— Беги! — хрипло выкрикнул мастер, с трудом заставляя пересохший рот повиноваться и произносить более-менее внятные звуки: — Беги! Прочь отсюда, скорее!
Лаодика недоуменно остановилась.
Эта странная, несуразная фигура, облеченная чуть ли не шутовским нарядом, была непохожа на уверенных в себе, величественно разгуливающих стражников. А придворных мужского пола, не считая лекаря по имени Аминтор, в гинекее не водилось.
Задыхающийся, затравленный человек явно изготовился к обороне.
От кого?
Тут Лаодика различила, наконец, тяжкую поступь неведомого преследователя, раздававшуюся уже рядом, за углом.
«Стражник, — непроизвольно подумала беглянка. — Вот и отлично...»
— Беги! — опять выкрикнул Эпей и повернул голову в сторону, дабы отразить безрассудно извлеченную из Кидонских подземелий тварь.
Лаодика непроизвольно глянула туда же и пронзительно вскрикнув, замерла, не в силах тронуться с места.
Андротавр явился обоим во всей дикой, несокрушимой, первобытной мощи.
Во всей тошнотворности противоестественного облика.
Во всем разгаре кровожадного бешенства.
* * *
— Слушай, ты! — объявил вконец потерявший терпение критянин. — Если не будет поступлено в полном и неукоснительном соответствии приказу государыни, я велю воинам взойти на борт, взять тебя под стражу, и выведу ладью из гавани сам! Следом за нами двинется пентеконтера! Доставлю на траверз Мелоса, а дальше катись дельфином крутобоким! Паршивый трус...
Афинский моряк явно поверил обещанию Эсона, ибо немедленно прекратил упрямиться, велел приготовить галеру к отплытию и только попросил пресной воды и пищи на обратный путь.
— Уже сделано, — улыбнулся Эсон. — Моя лодка велика, вместительна. Припасы находятся здесь, рядом, — нужно только поднять их и устроить получше, покуда еще остается время...

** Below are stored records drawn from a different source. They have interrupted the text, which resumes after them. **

Formaldehyde assimilation, ribulose monophosphate pathway (module M00345, partly present)
1. D-Ribulose 5-phosphate + Formaldehyde <=> D-arabino-Hex-3-ulose 6-phosphate. Reaction R05338. No gene of this genome is placed on this step.
2. D-arabino-Hex-3-ulose 6-phosphate <=> D-Fructose 6-phosphate. Reaction R05339. No gene of this genome is placed on this step.
3. D-Fructose 6-phosphate <=> D-Fructose 1,6-bisphosphate. ATP + D-Fructose 6-phosphate <=> ADP + D-Fructose 1,6-bisphosphate (R00756, EC 2.7.1.11). Catalysed by ATP-dependent phosphofructokinase / diphosphate-dependent phosphofructokinase: CJ010_09115.
4. D-Fructose 1,6-bisphosphate <=> D-Glyceraldehyde 3-phosphate. D-Fructose 1,6-bisphosphate <=> Glycerone phosphate + D-Glyceraldehyde 3-phosphate (R01068, EC 4.1.2.13). Catalysed by fructose-bisphosphate aldolase, class II: CJ010_17805.

Further reactions
* L-Threonine => 2-Oxobutanoate. L-Threonine <=> 2-Oxobutanoate + Ammonia (R00996, EC 4.3.1.19). Catalysed by threonine dehydratase: ilvA (CJ010_03370).
* L-Methionine => S-Adenosyl-L-methionine. Orthophosphate + Diphosphate + S-Adenosyl-L-methionine <=> ATP + L-Methionine + H2O (R00177, EC 2.5.1.6). Catalysed by S-adenosylmethionine synthetase: CJ010_03815.
* Prephenate => L-Arogenate. Oxaloacetate + L-Arogenate <=> L-Aspartate + Prephenate (R01731, EC 2.6.1.57). Catalysed by aromatic-amino-acid transaminase: CJ010_09915.
* L-Arogenate => L-Phenylalanine. L-Arogenate <=> L-Phenylalanine + H2O + CO2 (R00691, EC 4.2.1.51). Catalysed by chorismate mutase / prephenate dehydratase: pheA.
* D-Ribose 5-phosphate => 5-Phospho-alpha-D-ribose 1-diphosphate. ATP + D-Ribose 5-phosphate <=> AMP + 5-Phospho-alpha-D-ribose 1-diphosphate (R01049, EC 2.7.6.1). Catalysed by ribose-phosphate pyrophosphokinase: CJ010_04675.
* 3-Methyl-2-oxobutanoic acid => alpha-Isopropylmalate. alpha-Isopropylmalate + CoA <=> Acetyl-CoA + 3-Methyl-2-oxobutanoic acid + H2O (R01213, EC 2.3.3.13). Catalysed by 2-isopropylmalate synthase: CJ010_19490, leuA (CJ010_21340).
* alpha-Isopropylmalate => (2R,3S)-3-Isopropylmalate. (2R,3S)-3-Isopropylmalate <=> alpha-Isopropylmalate (R10170, EC 4.2.1.33). Catalysed by 3-isopropylmalate/(R)-2-methylmalate dehydratase large subunit: leuC; 3-isopropylmalate/(R)-2-methylmalate dehydratase small subunit: leuD.
* (2R,3S)-3-Isopropylmalate => 4-Methyl-2-oxopentanoate. (2R,3S)-3-Isopropylmalate + NAD+ <=> 4-Methyl-2-oxopentanoate + CO2 + NADH + H+ (R10052, EC 1.1.1.85). Catalysed by 3-isopropylmalate dehydrogenase: leuB.
* L-Aspartate => L-Asparagine. ATP + L-Aspartate + L-Glutamine + H2O <=> AMP + Diphosphate + L-Asparagine + L-Glutamate (R00578, EC 6.3.5.4). Catalysed by asparagine synthase (glutamine-hydrolysing): CJ010_20010, CJ010_20080.
* L-Glutamate => L-Glutamine. ATP + L-Glutamate + Ammonia <=> ADP + Orthophosphate + L-Glutamine (R00253, EC 6.3.1.2). Catalysed by glutamine synthetase: CJ010_07340.
* L-Glutamine => L-Glutamate. 2 L-Glutamate + NADP+ <=> L-Glutamine + 2-Oxoglutarate + NADPH + H+ (R00114, EC 1.4.1.13). Catalysed by glutamate synthase (NADPH) large chain: CJ010_22305; glutamate synthase (NADPH) small chain: gltD (CJ010_22300).
* L-Threonine <=> Glycine. L-Threonine <=> Glycine + Acetaldehyde (R00751, EC 4.1.2.48). Catalysed by threonine aldolase: CJ010_11960.
* Glycine <=> L-Serine. 5,10-Methylenetetrahydrofolate + Glycine + H2O <=> Tetrahydrofolate + L-Serine (R00945, EC 2.1.2.1). Catalysed by glycine hydroxymethyltransferase: glyA (CJ010_17595).
* L-Serine => Pyruvate. L-Serine <=> Pyruvate + Ammonia (R00220, EC 4.3.1.17, 4.3.1.19). Catalysed by L-serine dehydratase: CJ010_11950; threonine dehydratase: ilvA.
* 2-Oxoglutarate <=> L-Glutamate. L-Alanine + 2-Oxoglutarate <=> Pyruvate + L-Glutamate (R00258, EC 2.6.1.2). Catalysed by alanine-synthesizing transaminase: CJ010_13300.
* (S)-1-Pyrroline-5-carboxylate => L-Proline. L-Proline + NAD+ <=> (S)-1-Pyrroline-5-carboxylate + NADH + H+ (R01248, EC 1.5.1.2). Catalysed by pyrroline-5-carboxylate reductase: CJ010_21085.
* O-Phospho-L-serine => L-Cysteine. O-Phospho-L-serine + Hydrogen sulfide <=> L-Cysteine + Orthophosphate (R07274, EC 2.5.1.47). Catalysed by cysteine synthase: cysK.
* O-Acetyl-L-serine => S-Sulfo-L-cysteine. O-Acetyl-L-serine + Thiosulfate <=> S-Sulfo-L-cysteine + Acetate (R03132, EC 2.5.1.144). Catalysed by S-sulfo-L-cysteine synthase (O-acetyl-L-serine-dependent): CJ010_06485.
* L-Histidinol => L-Histidine. L-Histidinol + 2 NAD+ + H2O <=> L-Histidine + 2 NADH + 2 H+ (R01158, EC 1.1.1.23). Catalysed by histidinol dehydrogenase: hisD.
* L-Leucine <=> 4-Methyl-2-oxopentanoate. L-Leucine + 2-Oxoglutarate <=> 4-Methyl-2-oxopentanoate + L-Glutamate (R01090, EC 2.6.1.42). Catalysed by branched-chain amino acid aminotransferase: CJ010_00955, CJ010_17460.

Modules complete in this genome
* Valine/isoleucine biosynthesis, pyruvate => valine / 2-oxobutanoate => isoleucine (M00019)
* Serine biosynthesis, glycerate-3P => serine (M00020)
* Cysteine biosynthesis, serine => cysteine (M00021)
* Shikimate pathway, phosphoenolpyruvate + erythrose-4P => chorismate (M00022)
* Tryptophan biosynthesis, chorismate => tryptophan (M00023)
* Phenylalanine biosynthesis, chorismate => phenylpyruvate => phenylalanine (M00024)
* Tyrosine biosynthesis, chorismate => HPP => tyrosine (M00025)
* Histidine biosynthesis, PRPP => histidine (M00026)
* Ornithine biosynthesis, glutamate => ornithine (M00028)
* Citrate cycle, first carbon oxidation, oxaloacetate => 2-oxoglutarate (M00010)
* Glycolysis, core module involving three-carbon compounds (M00002)
* PRPP biosynthesis, ribose-5P => PRPP (M00005)
* Proline biosynthesis, glutamate => proline (M00015)
* Lysine biosynthesis, succinyl-DAP pathway, aspartate => lysine (M00016)
* Threonine biosynthesis, aspartate => homoserine => threonine (M00018)
* Isoleucine biosynthesis, threonine => 2-oxobutanoate => isoleucine (M00570)
* Leucine biosynthesis, 2-oxoisovalerate => 2-oxoisocaproate (M00432)
* Arginine biosynthesis, ornithine => arginine (M00844)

— Гей, пошевеливайся, акульи дети, — гаркнул приободрившийся корабельщик, и на палубе возникло проворное движение. Засмоленные бочки передавали, крякая, с рук на руки, сноровисто катили, устраивали понадежнее.
Вздымали прочные, туго набитые мешки с провизией.
Принимали пузатые винные амфоры.
Эсоновы трюмы были весьма обширны, а столь незначительный ущерб, нанесенный запасам огромной пентекоктеры, мог быть легко и просто пополнен еще до наступления вечера.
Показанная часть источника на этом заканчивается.